GCSE Maths Practice: inverse-proportion

Solving Inverse Proportion Problems Using Algebra (Higher Tier)

This question tests a key Higher GCSE Maths skill: solving inverse proportion problems using algebra. You are expected to recognise the relationship, form the correct equation, and use substitution to find missing values.

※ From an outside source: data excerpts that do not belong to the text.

microRNA set: CTD-2554C21.2
Species: Homo sapiens
Database: miEAA, NPInter mature

microRNAs (2):
hsa-miR-874-3p hsa-miR-877-3p
# response to morphine

Organism: Rattus norvegicus
Source: Gene Ontology annotations
Aspect: biological process
Evidence codes: IEA electronic annotation; IEP expression pattern; IMP mutant phenotype; ISO sequence orthology; ISS sequence or structural similarity

Any process that results in a change in state or activity of a cell or an organism (in terms of movement, secretion, enzyme production, gene expression, etc.) as a result of a morphine stimulus. Morphine is an opioid alkaloid, isolated from opium, with a complex ring structure.

Genes annotated directly (22):
- Adra2a (adrenoceptor alpha 2A): involved in, IEP PMID:9105684
- Ago2 (argonaute RISC catalytic component 2): involved in, IEP PMID:23927484
- Arc (activity-regulated cytoskeleton-associated protein): involved in, IEP PMID:21549764; IEP PMID:30550948
- Arrb1 (arrestin, beta 1): involved in, IEP PMID:12614678; IEA
- Arrb2 (arrestin, beta 2): involved in, IEP PMID:12614678; IEA
- Bdnf (brain-derived neurotrophic factor): involved in, IEP PMID:30550948
- Cartpt (CART prepropeptide): involved in, IEP PMID:32198124
- Creb1 (cAMP responsive element binding protein 1): involved in, IEP PMID:19324071
- Egr1 (early growth response 1): involved in, IEP PMID:30550948
- Fosb (FosB proto-oncogene, AP-1 transcription factor subunit): involved in, IEP PMID:20438612; IEP PMID:23185589; IEP PMID:31442272
- Gad1 (glutamate decarboxylase 1): involved in, IEP PMID:15673448
- Gria1 (glutamate ionotropic receptor AMPA type subunit 1): involved in, IMP PMID:22072679; IEP PMID:24201449; IEP PMID:25716866; IEP PMID:32717192
- Grm5 (glutamate metabotropic receptor 5): involved in, IEP PMID:24296320
- Htr1a (5-hydroxytryptamine receptor 1A): involved in, IEP PMID:24055683
- Ncam1 (neural cell adhesion molecule 1): involved in, IEP PMID:15673448
- Npy1r (neuropeptide Y receptor Y1): involved in, IMP PMID:16766046
- Nsf (N-ethylmaleimide sensitive factor, vesicle fusing ATPase): involved in, IEP PMID:16361953
- Pnoc (prepronociceptin): involved in, IEP PMID:10224316; IEP PMID:11498977; IEP PMID:12093594
- Ppargc1a (PPARG coactivator 1 alpha): involved in, IEP PMID:32198124
- Prkcg (protein kinase C, gamma): involved in, ISS; IEA; ISO
- Rela (RELA proto-oncogene, NF-kB subunit): involved in, IEP PMID:18400403
- Slc1a1 (solute carrier family 1 member 1): involved in, ISO

Genes annotated directly: acts upstream of or within, ISO (9):
- Adra1b (adrenoceptor alpha 1B)
- Drd2 (dopamine receptor D2)
- Drd3 (dopamine receptor D3)
- Gabrb3 (gamma-aminobutyric acid type A receptor subunit beta 3)
- Grin1 (glutamate ionotropic receptor NMDA type subunit 1)
- Ppp1r1b (protein phosphatase 1, regulatory (inhibitor) subunit 1B)
- Ppp2r2a (protein phosphatase 2, regulatory subunit B, alpha)
- Ppp5c (protein phosphatase 5, catalytic subunit)
- Prkce (protein kinase C, epsilon)

Further genes annotated to more specific terms (9):
Adcy8, Aif1, Atg7, Ccl5, Kcnj6, Oprm1, Ppp1r9b, Ptk2, RT1-Bb

Identifier: GO:0043278
Parent terms: is a response to isoquinoline alkaloid
Child terms with annotated genes: cellular response to morphine (9)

The Inverse Proportion Formula

If one variable is inversely proportional to another, the relationship is written as:

y ∝ \frac{1}{x}

which leads to the equation:

y = \frac{k}{x}

Here, k is the constant of proportionality.

Why the Constant Matters

The constant k links all values of x and y. Even though x and y change, the product x × y remains the same. Finding k first is essential in any inverse proportion calculation.

Step-by-Step Method

1. Write down the inverse proportion formula.
2. Substitute the known values of x and y.
3. Solve to find the constant k.
4. Substitute the new value of x.
5. Calculate the corresponding value of y.

This method ensures accuracy and is the approach examiners expect to see.

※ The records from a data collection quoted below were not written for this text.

Organism: Homo sapiens
Source: GeneSigDB
Tissue: Lung
Study organism: Human
Platform: Custom cDNA Array
Source paper: PMID 14722241, Table1b1

Genes (45):
PUM3, KCNV1, UBE2L6, PIGF, FER, PBX2, PAK1, CRY2, CDC27, TBXA2R, ACO1, PRPS2, IL6, YBX2, IL10RB, CDK6, HSPB1, NPPA, HABP4, DTL, DNAJB11, EIF4E, BRAP, MARCKSL1, GRM7,
SPTLC1, TFF1, PDCD2, CTNNA1, GSTP1, TOB1, KATNA1, RGL2, ENTPD5, BTRC, SERPINB1, STXBP3, MLH1, CSPP1, HSPA1A, ST13, LRRC49, TACC2, COX7B, ATOX1

Signature: Lung_Chen04_52genes
Table 1. Curcumin-regulated genes; Curcumin-Induced Genes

Worked Example (Different Values)

Example: y is inversely proportional to x. When x = 5, y = 18. Find y when x = 9.

• y = k / x
• 18 = k / 5 → k = 90
• y = 90 / 9
• y = 10

The product x × y stays constant.

Another Worked Example

Example: y is inversely proportional to x. When x = 12, y = 7. Find y when x = 4.

• y = k / x
• 7 = k / 12 → k = 84
• y = 84 / 4
• y = 21

Common Higher-Tier Mistakes

• Forgetting to calculate the constant k.
• Using y = kx instead of y = k / x.
• Making arithmetic errors when dividing.
• Not checking whether the answer makes sense.

Why This Skill Is Important

Inverse proportion appears frequently in Higher GCSE exams, often combined with algebra, rearranging formulas, or multi-step reasoning. Mastering this technique helps you handle more complex proportional relationships confidently.

Study Tip

Always write down the formula first. If the relationship is inverse, the variable must be in the denominator.